Data on one enzyme class from the literature (BRENDA) (part 2 of 2)
Reaction: gibberellin 20 + 2-oxoglutarate + O2 = gibberellin 1 + succinate + CO2

Chen, Y.; Hou, M.; Liu, L.; Wu, S.; Shen, Y.; Ishiyama, K.; Kobayashi, M.; McCarty, D.R.; Tan, B.C. The maize DWARF1 encodes a gibberellin 3-oxidase and is dual localized to the nucleus and cytosol (2014), Plant Physiol., 166, 2028-2039 .
Organisms: Zea mays
Natural substrates and products: gibberellin 20 + 2-oxoglutarate + O2 -> gibberellin 1 + succinate + CO2; gibberellin 5 + 2-oxoglutarate + O2 -> gibberellin 3 + succinate + CO2; gibberellin 9 + 2-oxoglutarate + O2 -> gibberellin 4 + succinate + CO2
Function: metabolism (predominant enzyme for the last step of bioactive gibberellin production in most organs); physiological function (specific gibberellin production in the stamen primordia in the female floret mediates the suppression of stamen development, resulting in unisexual flowers in maize)
Expression: down-regulated (gibberellin 3 in whole seedlings strongly inhibits ZmGA3ox2 mRNA accumulation, suggesting that ZmGA3ox2 is subject to feedback regulation)
Localisation: cytosol (dual localization to the nucleus and cytosol); nucleus (dual localization to the nucleus and cytosol)
Source tissue: floret (the D1 protein is specifically expressed in the stamen primordia in the female floret); stamen (the D1 protein is specifically expressed in the stamen primordia in the female floret)

Kawai, K.; Takehara, S.; Kashio, T.; Morii, M.; Sugihara, A.; Yoshimura, H.; Ito, A.; Hattori, M.; Toda, Y.; Kojima, M.; Takebayashi, Y.; Furuumi, H.; Nonomura, K.I.; Mikami, B.; Akagi, T.; Sakakibara, H.; Kitano, H.; Matsuoka, M.; Ueguchi-Tanaka, M. Evolutionary alterations in gene expression and enzymatic activities of gibberellin 3-oxidase 1 in Oryza (2022), Commun. Biol., 5, 67 .
Organisms: Oryza sativa Japonica Group
Natural substrates and products: gibberellin 9 + 2-oxoglutarate + O2 -> gibberellin 7 + succinate + CO2
Function: evolution (OsGA3ox1 can produce substantial amounts of GA7 compared to OsGA3ox2. The enzyme activity and gene expression have evolved in a way that is characteristic of the Oryza genus and contribute to their male reproduction ability); physiological function (OsGA3ox1 is the major enzyme catalyzing the synthesis of GA4 and GA7 in rice anthers)
Source tissue: anther (OsGA3ox1 is specifically expressed in the late developmental stages of anthers)
Crystal structure: sitting drop vapor diffusion method at 20°C
Cloning: overexpressed in Escherichia coli Rosetta (DE3) pLysS

Wen, L.; Kong, Y.; Wang, H.; Xu, Y.; Lu, Z.; Zhang, J.; Wang, M.; Wang, X.; Han, L.; Zhou, C. Interaction between the MtDELLA-MtGAF1 complex and MtARF3 mediates transcriptional control of MtGA3ox1 to elaborate leaf margin formation in Medicago truncatula (2021), Plant Cell Physiol., 62, 321-333 .
Organisms: Medicago truncatula
Function: malfunction (loss of function in MtGA3ox1 results in the small plant and lateral organs. Loss of function of MtGA3ox1 disturbs the gibberellic acid biosynthesis and signaling pathway); physiological function (MtGA3ox1 is involved in the development of various organs. It is under the control of MtDELLA1/2/3-MtGAF1 complex dependent feedback regulation)

Yu, K.M.J.; McKinley, B.; Rooney, W.L.; Mullet, J.E. High planting density induces the expression of GA3-oxidase in leaves and GA mediated stem elongation in bioenergy sorghum (2021), Sci. Rep., 11, 46 .
Organisms: Sorghum bicolor
Natural substrates and products: gibberellin 20 + 2-oxoglutarate + O2 -> gibberellin 1 + succinate + CO2
Function: physiological function (increasing planting density induces expression of GA3-oxidase in leaf collar tissue, increasing synthesis of gibberellic acid that stimulates internode elongation)
Expression: up-regulated (expressed about 20fold higher in leaf collar tissue of developing phytomers in plants grown at high vs. low density)
Source tissue: leaf; shoot tip

Enzyme: EC 1.14.11.15: gibberellin 3beta-dioxygenase.
Chen 2014, Protein: Dwarf1 (J9Z485)
Chen 2014, Names used: DWARF1 D1 protein; GA3ox; ZmGA3ox2
Kawai 2022, Protein: GA3OX1 (Q6AT12) (L. Nipponbare)
Kawai 2022, Names used: gibberellin 3-oxidase 1; OsGA3ox1
Wen 2021, Protein: ecotype R108
Wen 2021, Names used: GA3-oxidase 1; MtGA3ox1; SSL
Yu 2021, Protein: hybrid TX08001
Yu 2021, Names used: SbGA3ox2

§ **The problem**:
Look through the records and copy every line that has the word "oxoglutarate".

§ **Output for this task**:
Reaction: gibberellin 20 + 2-oxoglutarate + O2 = gibberellin 1 + succinate + CO2
Natural substrates and products: gibberellin 20 + 2-oxoglutarate + O2 -> gibberellin 1 + succinate + CO2; gibberellin 5 + 2-oxoglutarate + O2 -> gibberellin 3 + succinate + CO2; gibberellin 9 + 2-oxoglutarate + O2 -> gibberellin 4 + succinate + CO2
Natural substrates and products: gibberellin 9 + 2-oxoglutarate + O2 -> gibberellin 7 + succinate + CO2
Natural substrates and products: gibberellin 20 + 2-oxoglutarate + O2 -> gibberellin 1 + succinate + CO2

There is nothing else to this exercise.